Other tumors with a low to moderate incidence in the 24-month studies included a total of 26 of the 250 male animals and a total of 22 of the 250 female animals which demonstrated squamous cell papilloma of the nonglandular forestomach (Figure 3). In addition, a total of 20 of the 241 female animals demonstrated adenomas of the pituitary and a total of 24 of the 242 female animals demonstrated adenoma of the parathyroid (Figure 4). Furthermore, a total of 21 of the 250 male animals showed adenomas of the Harderian gland (24-month studies) and a total of 3 of the 50 male animals on the 12-month study showed adenoma of the Harderian gland. Also, a total of 11 of the 250 male animals demonstrated adenoma of the islet cells of the pancreas (Figure 5). In the hematopoietic and lymphoreticular systems, a total of 15 of the 250 male hamsters and a total of 21 of the 250 female hamsters displayed malignant lymphoma.

Figure 3.

Squamous cell papilloma in forestomach of hamster on a 24-month study. H and E.

Figure 4.

Adenoma of the parathyroids in hamster on a 24-month study. H and E.

Figure 5.

Islet cell adenoma in pancreas of hamster on the 6-month study. H and E. ×100.

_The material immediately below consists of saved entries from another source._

Organism: Bos taurus
Source: Gene Ontology annotations
Aspect: cellular component
Evidence codes: IBA biological aspect of ancestor; IEA electronic annotation

Genes annotated directly (3):
- RINT1 (RAD50 interactor 1): part of, IEA; IBA
- NBAS (NBAS subunit of NRZ tethering complex): part of, IBA
- ZW10 (zw10 kinetochore protein): part of, IEA

GO term: Dsl1/NZR complex
A multisubunit tethering complex, i.e. a protein complex involved in mediating the initial interaction between vesicles and the membranes with which they fuse, that is involved in trafficking from the Golgi apparatus to the ER. In Saccharomyces cerevisiae the Dsl1p complex contains Dsl1p, Tip20p, and Sec39p.
Identifier: GO:0070939
Synonyms: Dsl1p complex; NZR complex
Parent terms: is a vesicle tethering complex; is a endoplasmic reticulum protein-containing complex
Organism: Mus musculus
Source: Alliance of Genome Resources disease annotations
Evidence codes: IEA electronic annotation

Associated genes (1):
- Cd79b (CD79B antigen): implicated via orthology, IEA based on CD79B (Hsa)

Disease: agammaglobulinemia 6
An agammaglobulinemia that has material basis in homozygous mutation in the CD79B gene on chromosome 17q23.
Identifier: DOID:0081138
Synonyms: Agammaglobulinemia 6, Autosomal Recessive; AGAMMAGLOBULINEMIA, AUTOSOMAL RECESSIVE, DUE TO CD79B DEFECT; AGM6
Parent terms: is a autosomal recessive disease; is a agammaglobulinemia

In female animals on the 24-month studies, a moderate incidence of benign granulosa cell tumors (Figure 6) was noted in the ovaries (total of 25 of the 250) and a moderate incidence (total of 28 of the 250) of female animals showed endometrial stromal polyps and a total of 34 of the 250 female animals demonstrated adenocarcinoma of the uterus (Figure 7). In female animals in the 24-month studies, a high incidence of squamous cell papilloma (Figure 8) was noted in the vagina (total of 57 of the 250 animals) and this finding was also present in the 12-month study, where 5 of the 50 squamous cell papillomas were noted in female animals.

Figure 6.

Benign granulosa cell tumor in ovary on a 24-month study. H and E.

Figure 7.

Adenocarcinoma in the uterus of a female hamster on a 24-month study. H and E.

Figure 8.

Squamous cell papilloma in hamster vagina on a 24-month study. H and E.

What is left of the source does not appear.